Continuously Learning Bug Locations
Paulina Stevia Nouwou Mindom, Leuson Da Silva, Amin Nikanjam, Foutse Khomh
TL;DR
This work tackles bug localization under non-stationary data by evaluating DRL-based continual learning approaches (CLEAR and EWC) against strong DL baselines. It formulates bug localization as two sequential DRL tasks (ranking changeset-files and hunks) and enhances CL with logistic-regression-derived bug-inducing factors integrated into the reward. Across seven Apache projects, CL methods improve robustness to concept drift, achieving substantial gains in top-k metrics and up to 5x faster training, while preserving performance on stationary data. The findings suggest that continual learning can effectively adapt bug localization models to evolving code, with potential applicability to other software engineering tasks facing concept drift.
Abstract
Automatically locating buggy changesets associated with bug reports is crucial in the software development process. Deep Learning (DL)-based techniques show promising results by leveraging structural information from the code and learning links between changesets and bug reports. However, since source code associated with changesets evolves, the performance of such models tends to degrade over time due to concept drift.
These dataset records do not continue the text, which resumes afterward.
- imp c IMP C10H11N4O8P + nad c Nicotinamide adenine dinucleotide + h2o c H2O H2O => h c H+ + nadh c Nicotinamide adenine dinucleotide - reduced + xmp c Xanthosine 5'-phosphate in the cytosol. h2o c+imp c+nad c→h c+nadh c+xmp c (EC 1.1.1.205), encoded by NP_218157 or NP_216425 or NP_215693.
- 4 h c H+ + uppg1_c_Uroporphyrinogen I <=> cpppg1 c Coproporphyrinogen I + 4 co2 c CO2 CO2 in the cytosol. 4.0h c+uppg1 c⇌4.0co2 c+cpppg1 c (EC 4.1.1.37), encoded by NP_215758.
- h c H+ + 5fthf c 5-Formyltetrahydrofolate => h2o c H2O H2O + methf c 5,10-Methenyltetrahydrofolate in the cytosol. 5fthf c+h c→h2o c+methf c (EC 2.1.2.10), encoded by NP_215518.
- h c H+ + thrp c L-Threonine O-3-phosphate => applp c D-1-Aminopropan-2-ol O-phosphate + co2 c CO2 CO2 in the cytosol. h c+thrp c→co2 c+applp c (EC 4.1.1.81), encoded by NP_217712 or NP_218184 or NP_215834.
- applp c D-1-Aminopropan-2-ol O-phosphate + adcobhex c Adenosyl-cobyric acid + atp c ATP C10H12N5O13P3 => pi c Phosphate + adp c ADP C10H12N5O10P2 + h c H+ + adocbip c Adenosyl cobinamide phosphate in the cytosol. atp c+adcobhex c+applp c→adocbip c+adp c+h c+pi c (EC 6.3.1.10), encoded by NP_216987.
- 7 h c H+ + 6 fdxrd c Reduced ferredoxin + no2 c Nitrite => 2 h2o c H2O H2O + nh3 c Ammonia + 6 fdxo 2 2 c Oxidized ferredoxin in the cytosol. 7.0h c+no2 c+6.0fdxrd c→2.0h2o c+nh3 c+6.0fdxo 2 2 c, encoded by NP_217247.
- utp c UTP C9H11N2O15P3 + atp c ATP C10H12N5O13P3 + nh3 c Ammonia => pi c Phosphate + adp c ADP C10H12N5O10P2 + h c H+ + ctp c CTP C9H12N3O14P3 in the cytosol. atp c+utp c+nh3 c→adp c+ctp c+h c+pi c, encoded by NP_214698.
- 4ppan c D-4'-Phosphopantothenate + ctp c CTP C9H12N3O14P3 + cys L c L-Cysteine => h c H+ + cmp c CMP C9H12N3O8P + ppi c Diphosphate + 4ppcys c N-((R)-4-Phosphopantothenoyl)-L-cysteine in the cytosol. 4ppan c+ctp c+cys L c→4ppcys c+cmp c+h c+ppi c (EC 6.3.2.5), encoded by NP_217944.
- h c H+ + 4ppcys c N-((R)-4-Phosphopantothenoyl)-L-cysteine => pan4p c Pantetheine 4'-phosphate + co2 c CO2 CO2 in the cytosol. 4ppcys c+h c→co2 c+pan4p c (EC 4.1.1.36), encoded by NP_217944.
- pan4p c Pantetheine 4'-phosphate + h c H+ + atp c ATP C10H12N5O13P3 => ppi c Diphosphate + dpcoa c Dephospho-CoA in the cytosol. atp c+h c+pan4p c→dpcoa c+ppi c (EC 2.7.7.3), encoded by NP_218399.
- h c H+ + ps181 c Phosphatidylserine (dioctadec-11-enoyl, n-C18:1) => co2 c CO2 CO2 + pe181 c Phosphatidylethanolamine (dioctadec-11-enoyl, n-C18:1) in the cytosol. h c+ps181 c→co2 c+pe181 c (EC 4.1.1.65), encoded by YP_177922.
- h c H+ + iasp c Iminoaspartate + h2o c H2O H2O => oaa c Oxaloacetate + nh4 c Ammonium in the cytosol. h c+h2o c+iasp c→nh4 c+oaa c, encoded by NP_217238 or NP_217592 or NP_216767 or NP_217694.
Pentose and glucuronate interconversions in Lactobacillus taiwanensis
Subsystem of Lactobacillus taiwanensis strain 609h (Tjmoutinho/Lactobacillus), a genome-scale metabolic model of Lactobacillus taiwanensis. It holds 7 reactions and 7 genes.
The model file names no subsystems; reactions are grouped by the subsystem or pathway that their identifiers have in BiGG, VMH, KEGG or MetaCyc.

reaction | equation | compartment | EC | gene rule | PMID
D-xylose aldose-ketose-isomerase | Xylose <-> D-Lyxulose | cytosol | 5.3.1.5 | 508451_._6_._peg_._2179 | -
UTP:alpha-D-glucose-1-phosphate uridylyltransferase | UTP + Glucose-1-phosphate <-> PPi + UDP-glucose | cytosol | 2.7.7.9 | 508451_._6_._peg_._1699 | -
rxn05122 | H2O + Digalacturonate <-> 2 D-Galacturonate | cytosol | 3.2.1.67 | 508451_._6_._peg_._1035 | -
L-ribulose-5-phosphate 3-epimerase | L-ribulose-5-phosphate <-> L-Xylulose 5-phosphate | cytosol | 5.-.-.-, 5.1.3.1, 5.1.3.22 | 508451_._6_._peg_._1382 | -
L-Arabitol:NADP+ 1-oxidoreductase | NADP + L-Lyxitol <-> NADPH + H+ + L-Arabinose | cytosol | 1.1.1.21 | 508451_._6_._peg_._712 | -
L-Arabinose aldose-ketose-isomerase | L-Arabinose <-> L-Ribulose | cytosol | 5.3.1.4 | 508451_._6_._peg_._2185 | -
L-xylulose 1-phosphate glycolaldehyde-lyase (glycerone-phosphate-forming) | L-Xylulose 1-phosphate <-> Glycerone-phosphate + Glycolaldehyde | cytosol | 4.1.2.19 | 508451_._6_._peg_._1235 | -

Genes: 508451_._6_._peg_._2185, 508451_._6_._peg_._2179, 508451_._6_._peg_._1699, 508451_._6_._peg_._1035, 508451_._6_._peg_._1382, 508451_._6_._peg_._712, 508451_._6_._peg_._1235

Aiming to address this challenge, in this paper, we evaluate the potential of using Continual Learning (CL) techniques in multiple sub-tasks setting for bug localization (each of which operates on either stationary or non-stationary data), comparing it against a bug localization technique that leverages the BERT model, a deep reinforcement learning-based technique that leverages the A2C algorithm, and a DL-based function-level interaction model for semantic bug localization. Additionally, we enhanced the CL techniques by using logistic regression to identify and integrate the most significant bug-inducing factors. Our empirical evaluation across seven widely used software projects shows that CL techniques perform better than DL-based techniques by up to 61% in terms of Mean Reciprocal Rank (MRR), 44% in terms of Mean Average Precision (MAP), 83% in terms of top@1, 56% in terms of top@5, and 66% in terms of top@10 metrics in non-stationary setting. Further, we show that the CL techniques we studied are effective at localizing changesets relevant to a bug report while being able to mitigate catastrophic forgetting across the studied tasks and require up to 5x less computational effort during training. Our findings demonstrate the potential of adopting CL for bug localization in non-stationary settings, and we hope it helps to improve bug localization activities in Software Engineering using CL techniques.